The Raumdeuter (German for Space Investigator), is one of the most unquantifiable players in the modern game, as so far there has been only one in recent memory – Germany’s, inimitable Thomas Mueller. The 27-year-old is one of the hardest players to mark in world football, despite having no apparent calling card in terms of technique, or power. Midfielder, striker? He’s neither of the either. In fact, if he had a calling card, it’d be left blank. Frictionless, the immediate aura around him exhibits the properties of invisible axle grease, slipping past unnoticed, unattended for yet another goal.
Liverpool too, have with them a wormhole merchant in their ranks, their very own Raumdeuter. Jürgen Klopp knows infinitely, while the Anfield faithful are slowly beginning to realise the sheer unquantifiable virtues of Roberto Firmino. Brazilian bravado shrouded in German efficacy, Bob, is the sort of player that hangs about the fringes of the frame of your television, like a phantasm hanging in a corner of your room, at the very edge of your peripheral vision, a perpetual blur, until he stops being one. When that happens, it’s the producer in the control room barking into his earpiece to direct the feed to camera three placed near the goal line, where Bob is seen reeling away in celebration of another close-range finish. Almost taking off his shirt in celebration, but then stopping himself.

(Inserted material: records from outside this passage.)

Organism: Homo sapiens
Source: ChEA3 tissue library, liver
Content: genes co-expressed with the factor in samples of this tissue

Co-expressed genes (300):
CEP97, G2E3, WAPL, GTPBP8, CPSF2, NPAT, MIS18BP1, THAP12, DIS3, PIBF1, TYW5, SLC71A1, FBXO34, TEX10, ETF1P2, CEP76, DBR1, EIF2S1, MRE11, TRMT5, ZNF850, ATP11B, ZNF724, SRFBP1, TBC1D23,
AQR, BRCA2, RP11-95I19.2, ARL5A, RB1, ZNF148, TMX1, TASOR, SRSF10, RP11-201O14.1, RP4-714D9.4, PHF6, RP11-225N10.3, MYNN, STAG1, CTC-250P20.1, RANBP2, HMGB3P14, PPIP5K2, TMEM14EP, ZNF551, SENP6, ATP6V0A2, ANKRD13C, FANCM,
MED21, PDS5B, MRPL3, RIF1, SGO2, PDE12, PHF3, RP11-665C16.1, POC5, SMCHD1, LRR1, RAD51B, PCNX4, FBXO5, AC092881.1, RAPGEF6, DDX20, GPR22, TXNDC16, TAF4B, COMMD2, ZNF451, RBL1, RP11-173A8.2, NBN,
BLM, CEP57L1, MFN1, ZGRF1, ATP6V1A, BORA, GTF2F2, CENPC, SUV39H2, SPAST, CEP295, TOPBP1, PBRM1, ICE2, SLC30A6, ATM, HNRNPC, U2SURP, HMGN1P8, KIAA0586, UTP15, DBF4, AFG2A, EIF2A, POLE2,
CCDC66, SMC5, WDHD1, XPO4, TRIM59, TAF1B, DHX36, ESCO1, NCBP1, SRBD1, ERBIN, SAMM50P1, RNF138, ZBTB11, COG5, BCLAF1, HAUS3, EXOC5, KDM5A, SCML2, MMS22L, DHX15, UBA2, SOCS4, HLTF,
APC, ATAD2B, GALC, GMPS, CCDC144CP, TMED8, TRNT1, C2orf69, RP11-479I16.2, RGS17P1, ZNF90P1, ISY1, CCP110, WDR17, PPIL4, KIAA1143, FNIP1, MRPL42, MSANTD4, SEC22C, ATG3, SP4, ERI1, ACAP2, ZNF555,
RO60, PRPF40A, TBL1XR1, ZNF207, LIN54, PLK4, ANKRD49, SRSF3, RP11-641C17.4, RFC3, USP15, PIK3R4, TOPORS, USP37, REST, TRMT10C, NAA16, MTF2, POLQ, SNW1, DCUN1D1, CHD1, GSTCD, NUDT4B, NUDT4P2,
IRAK1BP1, H1-4, ZW10, HAUS6, GTF2H3, ZNF175, EEF1A1P25, PPP1R12A, TOP2B, EED, LRRC40, NAA50, EPS15, ARMC8, TAFA2, OTUD4P1, ZNF225, MORC3, CHEK1, UBR1, NRSN1, MATR3, XRN2, SNRNP40, SMC2,
NAA25, PPAT, ZNF800, FAM20B, RHOT1, KIF18A, DDX10, OSBPL8, C11orf65, CPAP, SMARCAD1, FSBP, METTL2B, ZNF85, CGAS, GAPVD1, CPSF3, ASTE1, B3GNT2, PSMD10P1, PIKFYVE, GPALPP1, NAA15, SPN, VRK1,
PDS5A, G3BP1, ANKRD26P4, ITGA4, RNF169, DTD2, MTPAP, TBP, MTBP, DCP2, RNGTT, ABCE1, DPRXP1, KIF11, ZNF227, TTK, KIAA1586, WDR12, MICU2, RP11-474L11.5, SNX6, USP1, SUPT16H, WDR76, CEP350,
RP11-259F16.3, NUP58, ST8SIA6, SUCLA2, XRN1, NBAS, AUNIP, UTP23, RHOQP1, ZSCAN12, HEATR1, QTRT2, CDC27, HECTD1, USP24, KBTBD8, HBS1L, SMARCA5, AC002543.2, LYRM7, ZNF654, RAD1, CENPK, VPS50, OMG,
RP4-560B9.6, H1-3, BTBD7, NSUN3, CKAP2, HAT1, TOGARAM1, RNF144A, BTF3L4, SRMP2, TAF2, PLCG2, RLIM, LIN9, EMSY, FRYL, BACH1, PDIK1L, RP11-381E24.1, PLSCR2, SMU1, RP11-397P13.6, ZNF45, ZNF426, ATP7A

Transcription factor: ZNF639 (zinc finger protein 639)
PGAP3, SVIL, FGF1, HOXA1, CTSH, SAMD13, TSPAN13, AGBL5, DOK1, SNHG1, SLC39A11, RTN4, TMTC2, KRT13, ZNF461, ANKRD40, LAPTM4A, RNU6-912P, PITX1, RGS22, ENSG00000276302, CPM, RAD21, RYR1, ENSG00000261348,
ATF7IP2, PARG, RNA5SP66, RAB3C, ENSG00000254119, TMEM225B, PEX7, ENTPD1, CD24, ANKRD54, CLDND1, NUDC, DNM1L, LINC02971, SLC8A1, ENSG00000250629, SPAG1, ENSG00000266373, TIGD3, ENSG00000238151, HOXA3, SKIL, AADACP1, GTF2IP15, ADAM17,
TADA1, RPL23AP11, ENSG00000283101, OXLD1, PTCH1, AL121944.1, CD46, SLC25A18, TFPI, MLST8, SLC33A1, TRAF3IP2-AS1, HDAC8, TESK2, ENSG00000169084, SEC61G, SGTA, RNU6-574P, NEK3, C3orf38, MIR3672, LOC101927269, GPRC5D-AS1, CLCF1, DNAJC13,
RPS17P1, CTSA, ENSG00000250519, NR0B2, REPIN1, ACOT8, LOC124900407, KRTAP5-14P, NBAS, NSMCE2, PACS1, SLC46A1, THAP9, OSBPL9, GLRX3, SCUBE2, H1-5, PAFAH1B2P2, TMPRSS11BNL, AC243773.2, SCAND3, STIL, RN7SKP92, CAPN10, LPAR6,
SCAPER, PLD1, ANAPC5, SBNO1, ENSG00000230832, SPIRE1, AP003419.3, MIR4494, CEP350, UBR5, BCAR3, GSAP, RHOH, RRP12, RSBN1, ENSG00000214546, ENSG00000183674, ZNF335, RNVU1-3, TIAL1, MVB12B, ATM, REV3L, ENSG00000277967, CSGALNACT1,
TBXAS1, MCM7, RFESD, SLC25A12, AP000944.1, SPANXN3, MCU, VCL, BLM, SCG5, GLIPR1L2, ARHGAP19, IL12A, SHTN1, DEPDC1, SOX9-AS1, FOXD1, H4C3, ENSG00000256128, AL732292.2, AL139407.1, SUPT20H, ENSG00000196295, HOTAIRM1, ENSG00000229497,
SEH1L, AC022509.4, SPTBN1, CAPN2, C5, NF1P6, FAM177B, ENSG00000277108, PCYT1A, MYC, CFDP1, ENSG00000239523, SWAP70, SNRPN, PTENP1, MAP3K13, TEAD1, KBTBD2, TTC36, ZNF598, ISLR2, C2CD2, KPNA7, SGMS2, EEF1AKMT2,
DNAJB4, TOMM70, ZNF767P, GOLGA4-AS1, MSANTD2, AC008115.2, CDC6, DPM1, POLR1HASP, LINC00254, PRMT6, MAL2, NAA38, RANBP3L, CENPK, LBR, LMNB1-DT, SIPA1L1, RNU6-1, CNOT10, ENSG00000257897, LINC00941, ZNF276-AS1, MSH5-SAPCD1, RPL9P12,
RAB1A, ZNF252P-AS1, ENSG00000253217, THAP2, FCHO2, MRPS12, C17orf67, MIR548Z, ENSG00000228055, NF1, TOLLIP, ENSG00000227986, MXRA7, CCNC, THADA, AC104984.3, ENSG00000227036, VTRNA1-1, GLRX5, SEPTIN7, SHQ1, NGRN, ST3GAL6, LRP6, ENSG00000255207,
FANCI, TXK, AL357033.3, NFATC2IP-AS1, SDHAP3, SLC25A28, CFAP36, PPRC1, ENSG00000249744, TMEM106A, ENSG00000258290, MIR4754, HNRNPUL1, MRLN, LINC02243, SPECC1, CAPZA2, STARD3NL, ZEB2, AL513211.1, SCAT8, AL139099.1, RAPGEF4, CRYGS, AC016252.1,
LARP4, AQP4-AS1, AP000688.3, NUP153, ENSG00000233396, UBQLN2, SLC25A22, ZNF667, ITGB1, BTAF1, ARMC8, ENSG00000251526, ENSG00000259953, MEF2C, RNU6-784P, CEP97, GDE1, LOXHD1, LOC112267969, HSPA1B, GMNC, SVIL-AS1, CIAO2A, KANSL3, ENSG00000259349,
CNIH3, CDH12, BCL9L, ENSG00000233583, PAM, ZNF302, ZNF775, ENSG00000223799, RAB5B, AL137856.1, ENSG00000105793, PRKAR1A, ENSG00000232546, BMS1P4, ID2, RNU6-8, ABCC1, AP001178.3, ENSG00000215492, ENSG00000253552, ASPM, RNU6-800P, AL353708.1, LOC100288637, ST6GALNAC4,
RPL21P102, UBE2G1, DAP-DT, RPL17P23, MT-TF, C3orf62, GOLPH3, TM2D1, DPP8, CKLF, ODAD2, NPIPB8, HOXB3, GABRR3, YJU2B, ENSG00000281527, PRRT1, RNU7-195P, ENSG00000251301, PDHX, ZMIZ2, ZNF37A, FAT3, MTCYBP3, HSPA8,
ENSG00000235859, LRRC1, AL138999.1, KIF20B, HOXB6, GRTP1, ENSG00000204422, ENSG00000265743, MCCC2, MDM4, TASP1, IFIT3, ERBB3, UBE2Q2P1, ZNF790, ENSG00000176124, ENSG00000231441, AKAP7, NEXN-AS1, BMF, CBX7, SAMD3, ZNF217, ENSG00000260624, SNAP25-AS1,
TIPARP, BACH2, AC092807.3, H1-2, AC117386.2, NCALD, GCC2, HAUS2, PARN, ANKRD28, EML6, IGHV3-62, AC090457.1, KDM4B, RBM33, ENTPD1-AS1, PSMC2, ZNF705A, CUX1, PLAC8, AC016257.1, LINC01585, GEMIN2, LPGAT1, TMEM185A,
ENSG00000186854, ACIN1, SNORA49, RPL7P30, COL12A1, AC009486.1, NUDT3, JHY, SYTL2, YTHDF2, RRM1, AC104574.2, PLEKHA6, ZNF510, RNA5SP44, CDK4, ENSG00000225675, AKIRIN1, ITGB5, ZNF692, RPL6, TPM1, NUP35, H2BC12, AURKB,
PPIA, DHDDS, NIPSNAP3A, CWC15, TMEM52, ATP7B, DEDD, ZNF606, DNAJB12, ZFAND3, SUPV3L1, MEIOB, CCND1, HOXC9, AC073288.2, ENSG00000126861, AC005921.2, AFF1, TMA7, FBXL17, TIMM23B, NAV2-AS3, LIMS1-AS1, ZNF48, FOXA1,
ASNS, MON2, DYNC1I2, ZNF107, ZSCAN25, ENSG00000232912, BUB1, RNU6-1144P, HACD1, COPS2, TLN2, LRATD2, STRIP1, TBCD, HECTD2, CNOT1, VN2R10P, IFT38, ZCCHC2, AC024084.1, TSC22D1, NT5C3A, DRC9, AGBL5-AS1, LINC02098,
RPS15P2, AC092296.4, RNU6-246P, ENSG00000270611, ENSG00000257839, SLFN11, SAR1B, ENSG00000235316, ENSG00000279925, LOC100421622, SLC18B1, RBM27-POU4F3, HEXIM2, LINC00578, MIR548AE2, LOC101927143, RNU6-316P, HECW1, AL136309.4, SMARCA1, RPL41, TRIM59, SLC26A5, LMNB1, TCF7L2,
RFX6, RN7SKP192, KRT39, UBE2C, CD44, AC004918.1, LRIG2, MCM3, TGIF2, GTF3C6, TYSND1, ARID1A, EID2, PIGV, ZNF362, NELL2, LINC03050, HEXIM1, OIP5, SSX2IP, MORC3, AC012409.4, ENSG00000278999, ENSG00000257155, NDUFV3,
ILF2, SEMA3C, RMND5B, ENSG00000272888, SLC25A53, ALDH3A2, R3HDM2, VEGFA, RNU6-669P, PRMT5, ENSG00000256514, WEE1, ENSG00000245694, HM13, ENSG00000271612, GCNT2, TRAPPC8, CP, VPS52, LRP8, MRPS10, ENSG00000223734, RABGEF1P2, ATG14, ENSG00000279901,
GPNMB, DNAJC9, UBE2O, HNRNPH3, CWF19L2, KCTD15, RBM28, LRRTM3, MIR548AL, AC239868.3, PAX2, ZNF285, ENSG00000235354, UBE2D4, PAK4, AC008735.1, MUC6, KCTD1, MIS18BP1, ENSG00000225746, CACUL1, ENSG00000259467, AC026320.1, ENSG00000238225, HLTF,
ENSG00000276058, CPLX2, TDRD3, NFIA, AC114316.1, COPS7A, PFKM, DAPP1, METTL23, EIF1P4, ENSG00000277694, CTDSPL2, AC010387.1, MZT2B, MIR4740, MIR5696, FAM53B, MT-RNR1, AL137784.2, PDCD6IPP1, PET117, OR52N4, BPNT1, DENR, ENSG00000257379,
AC010406.1, EHHADH, SNORD30, ENSG00000255139, ZNF140, MIR5087, DHRS9, GON4L, TXNRD2, HMMR, GNS, MIR3144, BOK, VMAC, THRSP, IPO11, ARAF, AC009403.2, MITF, NDUFS8, ENPP3, YIPF4, SOS1, IQGAP1, SNORD60,
MYEOV, HLTF-AS1, ATF6, RUNX1T1, ERLIN1, KLHDC3, RNU6-530P, NFATC1, HOXB8, ENSG00000267314, JMJD1C, SEMA6B, GNB2, CCSER2, FRAT1, SH3GLB1, ENSG00000256083, GOLIM4, CAP1P2, HNRNPLL, ZNF736, REV1, TOP6BL, SKIC3, TRBV23OR9-2,
PRCC, TLN1, POLR3C, CAPN7, SF1, EPHA7, PNRC2, AC060766.4, ENSG00000272931, ENSG00000283485, CDC40, ENSG00000279584, CKLF-CMTM1, MRPL3, RNF19A, ACYP2, STK26, ARL14EP, HHEX, SKA3, MIR548AW, CCDC137, USP47, GDPD1, TAF1D,
ENSG00000275674, ENSG00000254762, ENSG00000258026, TMCO2, POP4, WDR19, AC007179.1, ENSG00000240875, LNCATV, SEC24D, ARSB, TATDN3, HMX3, ANAPC4, FKBP14, B3GALNT2, AC007250.1, WWTR1, AL669970.1, SUPT7L, ADAMTS7P4, AC130650.2, FLNB, FBXL2, PRDM13,
HOXB9, CD164, KTN1, MADD, MTHFD1L, PIH1D1, UBE2E1, RNA5SP116, PLXNA4, RABEP2, TMBIM4, HOXA5, DEPDC1-AS2, MRPL48, TBC1D2, PRO1804, HOXC-AS1, LINC00682, ENSG00000250910, SNORD12, COL11A1, ZNF692-DT, CCDC74A, ARMCX5-GPRASP2, LMNTD2,
OSBPL8, C1orf74, LRRC8D, RNU6-711P, TOM1L2, NCOA7, HDX, MIR155HG, HIVEP3, LAMB1, SGK3, ZNF485, PLS3, GINM1, AC106028.5, KATNAL1, SGK1, TSC1, DIXDC1, ZNF7, CHRDL2, RAB1B, AC008406.3, ENSG00000159216, TGILR,
LENG9, ENSG00000248092, EHD4, MSH5, SERPINI2, ANKRD13D, MTCO3P12, RNU6-1059P, TOX2, FOXC2, CD244, METTL18, RNY1, FAM168A, AC113331.1, ZNF799, PPP2R5C, SNORD45C, LNPEP, CCDC6, AC012485.1, ENSG00000139323, CLHC1, AP3S2, NUS1,
ARIH2, UBC, GALNT7, AC090206.1, DISC1, PDSS2, ENSG00000218512, SLC11A2, ATP8B2, SLX4IP, PLEC, RASSF8-AS1, GLRA1, CCDC14, NOD1, ENSG00000280187, NFIA-AS1, MT-TL1, PNP, ENSG00000274775, OXR1, ADGRF4, KCNRG, KRT7, AF274854.1,
MSANTD2-AS1, MOB1A, ENSG00000278215, NDUFA11, EDNRA, MIB1, LOC105370941, SMAGP, DOT1L, DENND2B, ZNF252P, MAP3K2, SNHG5, LPIN2, ENSG00000239552, SIRT4, RIC3, KCNMB3, DENND10, CLDN7, ZNF606-AS1, ENSG00000254099, HEATR5A-DT, WASF1, HOXA2,
ENSG00000240216, NHLRC2, MIR521-1, ENSG00000255059, RPS24, ENSG00000243024, NFE2L1, CCT5, TSHZ2, DZANK1, AC115619.1, LRRC4C, SMAD1, SPG11, NXT1, HP1BP3, MTND5P11, DDX24, POLR3A, SON, ANKDD1A, ENSG00000237194, AC036101.1, ASPH, ENSG00000249307,
EFTUD2, COX7A2, ERGIC2, SOCS2-AS1, AC092265.1, AMZ1, RNU6-634P, HADHA, DLGAP4-AS1, NPAT, SDCCAG8, CLDN14-AS1, STK10, JRKL, KDM3A, MYPN, STX2, SMIM13, EIPR1, MED20, H3-3B, MEA1, ANLN, RNA5SP189, SUGCT-AS1,
HNRNPL, SNORD12B, UROD, SLC16A7, BCL10, OXCT1, WASHC4, ECH1, SERAC1, TRIM9, TMEM258, FBXO27, ENAH, PHYHIPL, RAB2A, AC008277.1, ELP3, RNU6-621P, POLD4, MIR4506, SMC4, EIF4G3, ENSG00000270591, DLAT, MDM2,
EEFSEC, ZBED3, SREBF1, ENSG00000166272, RESF1, ETV1, GATAD2A, RAE1, LOC101928008, OR4G6P, MYD88, NRDC, RNU6-1016P, DDX3X, AC064801.1, MTMR4, ENSG00000116957, U2SURP, NRIP3-DT, ENSG00000242337, PEAK1, LTBP1, BAHCC1, AL139286.2, WDR62,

With the ball at his feet, his bobblehead head on a pin, looks around, incessantly. At the edge of the box, it seems almost pointless to close Bob down, as he’d slip the ball square, or lay it off for an onrushing team-mate, regardless. Then with quiet disdain for your existence, make a threatening run into the box, where you’re placed in a damned-if-you-do, damned-if-you-don’t predicament. You have a split second to decide whether you allow to bait yourself and follow Bob, or let the player who now has the ball at his feet, cut in. There will be two distinct possibilities by this point. One, the player plays in Bob for the goal, or he, himself takes the shot on, seeing you stand off.

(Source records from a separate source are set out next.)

USF1 (upstream transcription factor 1)
Homo sapiens, DoRothEA

Confidence scale: A (highest, curated) to E (lowest, predicted from motifs or co-expression)

Confidence A, negative mode of regulation (3):
- CYP19A1 (cytochrome P450 family 19 subfamily A member 1)
- CYP1A1 (cytochrome P450 family 1 subfamily A member 1)
- PTGS2 (prostaglandin-endoperoxide synthase 2)

Confidence A, positive mode of regulation (56):
- TYMS (thymidylate synthetase)
- TGFB1 (transforming growth factor beta 1)
- B2M (beta-2-microglobulin)
- FBP1 (fructose-bisphosphatase 1)
- APEX1 (apurinic/apyrimidinic endodeoxyribonuclease 1)
- CTSB (cathepsin B)
- CYP1A2 (cytochrome P450 family 1 subfamily A member 2)
- MYH9 (myosin heavy chain 9)
- ID4 (inhibitor of DNA binding 4)
- PKLR (pyruvate kinase L/R)
- SLC22A2 (solute carrier family 22 member 2)
- SERPINE1 (serpin family E member 1)
- SLC1A3 (solute carrier family 1 member 3)
- GATA5 (GATA binding protein 5)
- CD2 (CD2 molecule)
- NUP188 (nucleoporin 188)
- APC (APC regulator of Wnt signaling pathway)
- OGN (osteoglycin)
- LIPC (lipase C, hepatic type)
- CTSD (cathepsin D)
- APOC3 (apolipoprotein C3)
- S100A6 (S100 calcium binding protein A6)
- BRCA2 (BRCA2 DNA repair associated)
- CDK4 (cyclin dependent kinase 4)
- APOA2 (apolipoprotein A2)
- CEACAM1 (CEA cell adhesion molecule 1)
- TCN2 (transcobalamin 2)
- FMR1 (fragile X messenger ribonucleoprotein 1)
- PTPN6 (protein tyrosine phosphatase non-receptor type 6)
- APOA5 (apolipoprotein A5)
- CCNB1 (cyclin B1)
- HOXB4 (homeobox B4)
- HMOX1 (heme oxygenase 1)
- ABCA1 (ATP binding cassette subfamily A member 1)
- IFNG (interferon gamma)
- TOP3A (DNA topoisomerase III alpha)
- CIITA (class II major histocompatibility complex transactivator)
- P4HA1 (prolyl 4-hydroxylase subunit alpha 1)
- CYP3A4 (cytochrome P450 family 3 subfamily A member 4)
- CXCR4 (C-X-C motif chemokine receptor 4)
- TRIM25 (tripartite motif containing 25)
- FASN (fatty acid synthase)
- HOXB7 (homeobox B7)
- PIGR (polymeric immunoglobulin receptor)
- SF1 (splicing factor 1)
- SERBP1 (SERPINE1 mRNA binding protein 1)
- PF4 (platelet factor 4)
- PTGDS (prostaglandin D2 synthase)
- TERT (telomerase reverse transcriptase)
- GCK (glucokinase)
- FCER1A (Fc epsilon receptor Ia)
- ISG20 (interferon stimulated exonuclease gene 20)
- TGFB2 (transforming growth factor beta 2)
- SLC19A1 (solute carrier family 19 member 1)
- CEBPA (CCAAT enhancer binding protein alpha)
- CEACAM5 (CEA cell adhesion molecule 5)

How do you defend against someone who wasn’t there, where he wasn’t supposed to be, a second ago? Roberto Firmino is the footballing equivalent of a switchblade knife, a ninja, a racoon, a malicious cross-web background script and a space invader; and in this Jürgen Klopp set-up, perhaps their most influential attacking player. The best part is, it doesn’t matter if the opponents begin to wise up enough to realise it – they can’t stop what they don’t see coming.